Start of Records for this exercise
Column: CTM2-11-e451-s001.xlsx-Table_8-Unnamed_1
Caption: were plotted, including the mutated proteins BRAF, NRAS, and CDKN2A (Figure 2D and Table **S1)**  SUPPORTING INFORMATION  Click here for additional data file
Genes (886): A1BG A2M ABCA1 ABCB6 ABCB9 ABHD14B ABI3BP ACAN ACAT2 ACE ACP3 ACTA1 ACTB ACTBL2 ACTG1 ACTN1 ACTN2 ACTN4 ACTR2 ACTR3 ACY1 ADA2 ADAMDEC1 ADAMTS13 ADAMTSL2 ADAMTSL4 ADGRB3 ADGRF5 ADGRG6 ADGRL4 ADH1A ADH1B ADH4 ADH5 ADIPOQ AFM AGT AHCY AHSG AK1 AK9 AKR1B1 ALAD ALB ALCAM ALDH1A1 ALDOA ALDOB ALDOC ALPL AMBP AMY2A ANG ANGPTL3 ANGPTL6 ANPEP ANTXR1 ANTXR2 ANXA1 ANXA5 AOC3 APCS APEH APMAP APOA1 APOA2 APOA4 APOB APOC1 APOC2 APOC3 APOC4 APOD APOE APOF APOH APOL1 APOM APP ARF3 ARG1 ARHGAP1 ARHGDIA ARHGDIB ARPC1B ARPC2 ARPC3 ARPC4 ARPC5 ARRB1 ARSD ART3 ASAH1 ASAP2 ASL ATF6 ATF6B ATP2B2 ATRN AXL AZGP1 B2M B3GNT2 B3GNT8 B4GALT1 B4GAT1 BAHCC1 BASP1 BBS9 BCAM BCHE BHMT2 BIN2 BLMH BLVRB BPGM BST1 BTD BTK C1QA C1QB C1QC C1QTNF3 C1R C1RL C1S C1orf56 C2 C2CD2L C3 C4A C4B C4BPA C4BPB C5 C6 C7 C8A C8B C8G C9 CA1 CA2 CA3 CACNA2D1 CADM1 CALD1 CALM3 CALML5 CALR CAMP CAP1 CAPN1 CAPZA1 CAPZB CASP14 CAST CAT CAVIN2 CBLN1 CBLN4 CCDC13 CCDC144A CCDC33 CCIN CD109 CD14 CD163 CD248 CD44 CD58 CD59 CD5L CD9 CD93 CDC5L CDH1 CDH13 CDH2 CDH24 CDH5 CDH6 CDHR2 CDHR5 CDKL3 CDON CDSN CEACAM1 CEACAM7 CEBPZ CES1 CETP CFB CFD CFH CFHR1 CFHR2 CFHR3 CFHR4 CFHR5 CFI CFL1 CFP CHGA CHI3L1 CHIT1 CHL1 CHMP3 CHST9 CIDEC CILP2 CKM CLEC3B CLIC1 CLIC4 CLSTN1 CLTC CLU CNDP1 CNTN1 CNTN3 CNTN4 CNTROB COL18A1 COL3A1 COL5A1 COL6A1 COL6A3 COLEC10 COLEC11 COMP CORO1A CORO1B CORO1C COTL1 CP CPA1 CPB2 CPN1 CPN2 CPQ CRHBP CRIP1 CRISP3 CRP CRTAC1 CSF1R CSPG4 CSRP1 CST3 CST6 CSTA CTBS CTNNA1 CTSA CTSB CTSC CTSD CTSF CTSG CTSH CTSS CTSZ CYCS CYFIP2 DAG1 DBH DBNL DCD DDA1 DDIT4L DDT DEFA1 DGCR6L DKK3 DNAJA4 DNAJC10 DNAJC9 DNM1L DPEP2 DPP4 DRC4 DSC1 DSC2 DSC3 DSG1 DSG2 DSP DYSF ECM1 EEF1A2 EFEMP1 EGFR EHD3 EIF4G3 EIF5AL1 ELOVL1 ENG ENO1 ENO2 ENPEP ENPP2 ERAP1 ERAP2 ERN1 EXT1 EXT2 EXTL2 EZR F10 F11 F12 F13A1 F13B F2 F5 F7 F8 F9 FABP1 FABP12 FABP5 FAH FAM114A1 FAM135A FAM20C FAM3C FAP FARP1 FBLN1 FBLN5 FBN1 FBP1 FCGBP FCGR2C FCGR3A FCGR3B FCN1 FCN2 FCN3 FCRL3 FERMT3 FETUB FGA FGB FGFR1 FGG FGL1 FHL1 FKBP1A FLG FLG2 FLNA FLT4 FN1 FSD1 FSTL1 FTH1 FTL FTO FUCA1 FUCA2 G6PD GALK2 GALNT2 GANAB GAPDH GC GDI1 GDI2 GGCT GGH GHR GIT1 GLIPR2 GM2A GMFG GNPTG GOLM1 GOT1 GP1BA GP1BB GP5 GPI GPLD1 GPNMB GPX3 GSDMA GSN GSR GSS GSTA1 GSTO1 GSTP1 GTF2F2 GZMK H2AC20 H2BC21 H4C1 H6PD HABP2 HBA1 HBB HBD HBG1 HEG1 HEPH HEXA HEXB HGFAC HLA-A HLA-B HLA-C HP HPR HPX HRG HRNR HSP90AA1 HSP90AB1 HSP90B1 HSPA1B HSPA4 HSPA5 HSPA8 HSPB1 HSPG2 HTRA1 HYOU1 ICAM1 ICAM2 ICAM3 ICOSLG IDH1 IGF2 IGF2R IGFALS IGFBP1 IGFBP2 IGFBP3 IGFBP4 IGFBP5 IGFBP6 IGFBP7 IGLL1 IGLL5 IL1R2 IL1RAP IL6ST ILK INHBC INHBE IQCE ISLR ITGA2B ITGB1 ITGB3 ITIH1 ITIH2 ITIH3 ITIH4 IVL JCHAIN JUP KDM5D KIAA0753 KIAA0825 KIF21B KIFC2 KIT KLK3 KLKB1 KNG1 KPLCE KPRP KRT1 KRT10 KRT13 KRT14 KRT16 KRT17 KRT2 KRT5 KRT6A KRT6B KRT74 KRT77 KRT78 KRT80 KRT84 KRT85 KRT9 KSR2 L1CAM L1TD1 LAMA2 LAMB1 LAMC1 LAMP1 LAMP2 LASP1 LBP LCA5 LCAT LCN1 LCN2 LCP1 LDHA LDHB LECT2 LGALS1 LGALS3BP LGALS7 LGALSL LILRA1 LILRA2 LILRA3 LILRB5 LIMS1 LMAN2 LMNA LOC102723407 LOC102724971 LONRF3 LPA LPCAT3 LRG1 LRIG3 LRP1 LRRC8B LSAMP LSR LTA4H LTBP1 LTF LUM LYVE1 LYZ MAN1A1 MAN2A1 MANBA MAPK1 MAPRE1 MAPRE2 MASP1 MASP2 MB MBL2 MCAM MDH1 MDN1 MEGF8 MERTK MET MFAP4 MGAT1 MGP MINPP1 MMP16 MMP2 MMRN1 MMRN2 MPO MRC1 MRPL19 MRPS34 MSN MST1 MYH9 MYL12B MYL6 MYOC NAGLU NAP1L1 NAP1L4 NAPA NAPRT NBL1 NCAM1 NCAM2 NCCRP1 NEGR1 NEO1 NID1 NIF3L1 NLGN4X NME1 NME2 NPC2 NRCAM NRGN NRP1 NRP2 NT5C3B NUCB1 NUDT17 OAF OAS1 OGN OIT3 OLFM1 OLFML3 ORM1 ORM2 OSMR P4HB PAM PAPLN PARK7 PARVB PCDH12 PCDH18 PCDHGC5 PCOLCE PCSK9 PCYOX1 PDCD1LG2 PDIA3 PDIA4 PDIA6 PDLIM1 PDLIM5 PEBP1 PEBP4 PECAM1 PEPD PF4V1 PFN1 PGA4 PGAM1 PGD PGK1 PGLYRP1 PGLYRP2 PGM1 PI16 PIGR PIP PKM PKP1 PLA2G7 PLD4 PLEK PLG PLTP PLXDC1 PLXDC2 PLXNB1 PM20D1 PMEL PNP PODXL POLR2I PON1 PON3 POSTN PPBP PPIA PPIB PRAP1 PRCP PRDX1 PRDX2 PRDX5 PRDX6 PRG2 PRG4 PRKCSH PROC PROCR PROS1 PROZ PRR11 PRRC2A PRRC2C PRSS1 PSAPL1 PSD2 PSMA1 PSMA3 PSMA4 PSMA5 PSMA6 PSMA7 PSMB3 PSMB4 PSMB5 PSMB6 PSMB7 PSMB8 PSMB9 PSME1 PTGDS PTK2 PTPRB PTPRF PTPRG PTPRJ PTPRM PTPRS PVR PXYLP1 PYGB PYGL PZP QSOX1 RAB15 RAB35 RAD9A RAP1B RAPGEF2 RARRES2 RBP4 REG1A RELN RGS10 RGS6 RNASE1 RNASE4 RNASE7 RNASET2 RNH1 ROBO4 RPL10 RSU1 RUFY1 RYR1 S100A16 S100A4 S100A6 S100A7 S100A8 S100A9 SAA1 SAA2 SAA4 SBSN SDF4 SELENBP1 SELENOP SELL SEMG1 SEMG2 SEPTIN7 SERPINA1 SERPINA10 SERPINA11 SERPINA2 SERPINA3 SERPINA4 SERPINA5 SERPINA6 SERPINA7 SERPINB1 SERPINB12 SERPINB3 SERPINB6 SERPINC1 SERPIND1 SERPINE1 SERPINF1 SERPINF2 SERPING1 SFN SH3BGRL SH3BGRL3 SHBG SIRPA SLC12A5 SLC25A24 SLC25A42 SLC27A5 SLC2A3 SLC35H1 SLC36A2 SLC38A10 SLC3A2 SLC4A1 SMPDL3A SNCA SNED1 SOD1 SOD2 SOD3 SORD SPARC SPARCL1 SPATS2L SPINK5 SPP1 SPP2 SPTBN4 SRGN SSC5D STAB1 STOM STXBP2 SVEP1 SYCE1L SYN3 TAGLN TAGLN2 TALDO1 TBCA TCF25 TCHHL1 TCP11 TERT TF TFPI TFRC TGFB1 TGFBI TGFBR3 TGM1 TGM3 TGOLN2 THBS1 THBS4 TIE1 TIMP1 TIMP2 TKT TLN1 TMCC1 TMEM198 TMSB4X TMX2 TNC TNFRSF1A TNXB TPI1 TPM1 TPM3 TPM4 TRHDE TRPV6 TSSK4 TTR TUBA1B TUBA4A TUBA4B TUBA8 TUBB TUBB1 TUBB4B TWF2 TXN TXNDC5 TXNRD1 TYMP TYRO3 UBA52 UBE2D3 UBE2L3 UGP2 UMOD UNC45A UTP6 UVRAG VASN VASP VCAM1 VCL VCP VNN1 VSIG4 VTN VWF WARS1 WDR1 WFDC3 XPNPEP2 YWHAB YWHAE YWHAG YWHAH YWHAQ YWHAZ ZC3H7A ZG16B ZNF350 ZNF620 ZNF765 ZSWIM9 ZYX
End of Records for this exercise
Start of Records for this exercise
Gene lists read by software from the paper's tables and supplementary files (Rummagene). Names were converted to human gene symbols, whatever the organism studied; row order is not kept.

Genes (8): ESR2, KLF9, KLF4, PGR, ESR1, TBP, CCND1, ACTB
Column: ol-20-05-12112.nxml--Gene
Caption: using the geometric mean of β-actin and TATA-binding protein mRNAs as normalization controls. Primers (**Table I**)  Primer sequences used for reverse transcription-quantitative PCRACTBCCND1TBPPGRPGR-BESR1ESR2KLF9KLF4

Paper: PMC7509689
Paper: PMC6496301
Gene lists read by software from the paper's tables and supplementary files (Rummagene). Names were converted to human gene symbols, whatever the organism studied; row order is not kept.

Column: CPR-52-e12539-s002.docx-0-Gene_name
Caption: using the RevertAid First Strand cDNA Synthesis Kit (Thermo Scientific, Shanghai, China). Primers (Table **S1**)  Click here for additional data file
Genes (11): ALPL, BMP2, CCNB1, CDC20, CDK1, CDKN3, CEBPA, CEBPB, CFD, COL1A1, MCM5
End of Records for this exercise
Start of Records for this exercise
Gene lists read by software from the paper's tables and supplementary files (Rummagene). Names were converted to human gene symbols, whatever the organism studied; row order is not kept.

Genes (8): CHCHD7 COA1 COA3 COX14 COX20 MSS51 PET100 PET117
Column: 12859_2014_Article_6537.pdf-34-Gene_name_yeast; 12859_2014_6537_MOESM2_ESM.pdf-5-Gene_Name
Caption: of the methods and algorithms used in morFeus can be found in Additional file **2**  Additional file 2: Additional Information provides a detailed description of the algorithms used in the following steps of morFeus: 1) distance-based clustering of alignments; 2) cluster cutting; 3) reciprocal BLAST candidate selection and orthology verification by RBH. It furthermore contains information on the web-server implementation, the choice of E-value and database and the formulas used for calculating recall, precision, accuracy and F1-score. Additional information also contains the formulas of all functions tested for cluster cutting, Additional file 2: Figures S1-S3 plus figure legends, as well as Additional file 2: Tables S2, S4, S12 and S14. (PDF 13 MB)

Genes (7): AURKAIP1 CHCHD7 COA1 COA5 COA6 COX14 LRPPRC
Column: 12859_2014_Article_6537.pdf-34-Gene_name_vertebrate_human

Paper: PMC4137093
End of Records for this exercise
Return each line of the entries that holds the string "using".

Caption: using the geometric mean of β-actin and TATA-binding protein mRNAs as normalization controls. Primers (**Table I**)  Primer sequences used for reverse transcription-quantitative PCRACTBCCND1TBPPGRPGR-BESR1ESR2KLF9KLF4
Caption: using the RevertAid First Strand cDNA Synthesis Kit (Thermo Scientific, Shanghai, China). Primers (Table **S1**)  Click here for additional data file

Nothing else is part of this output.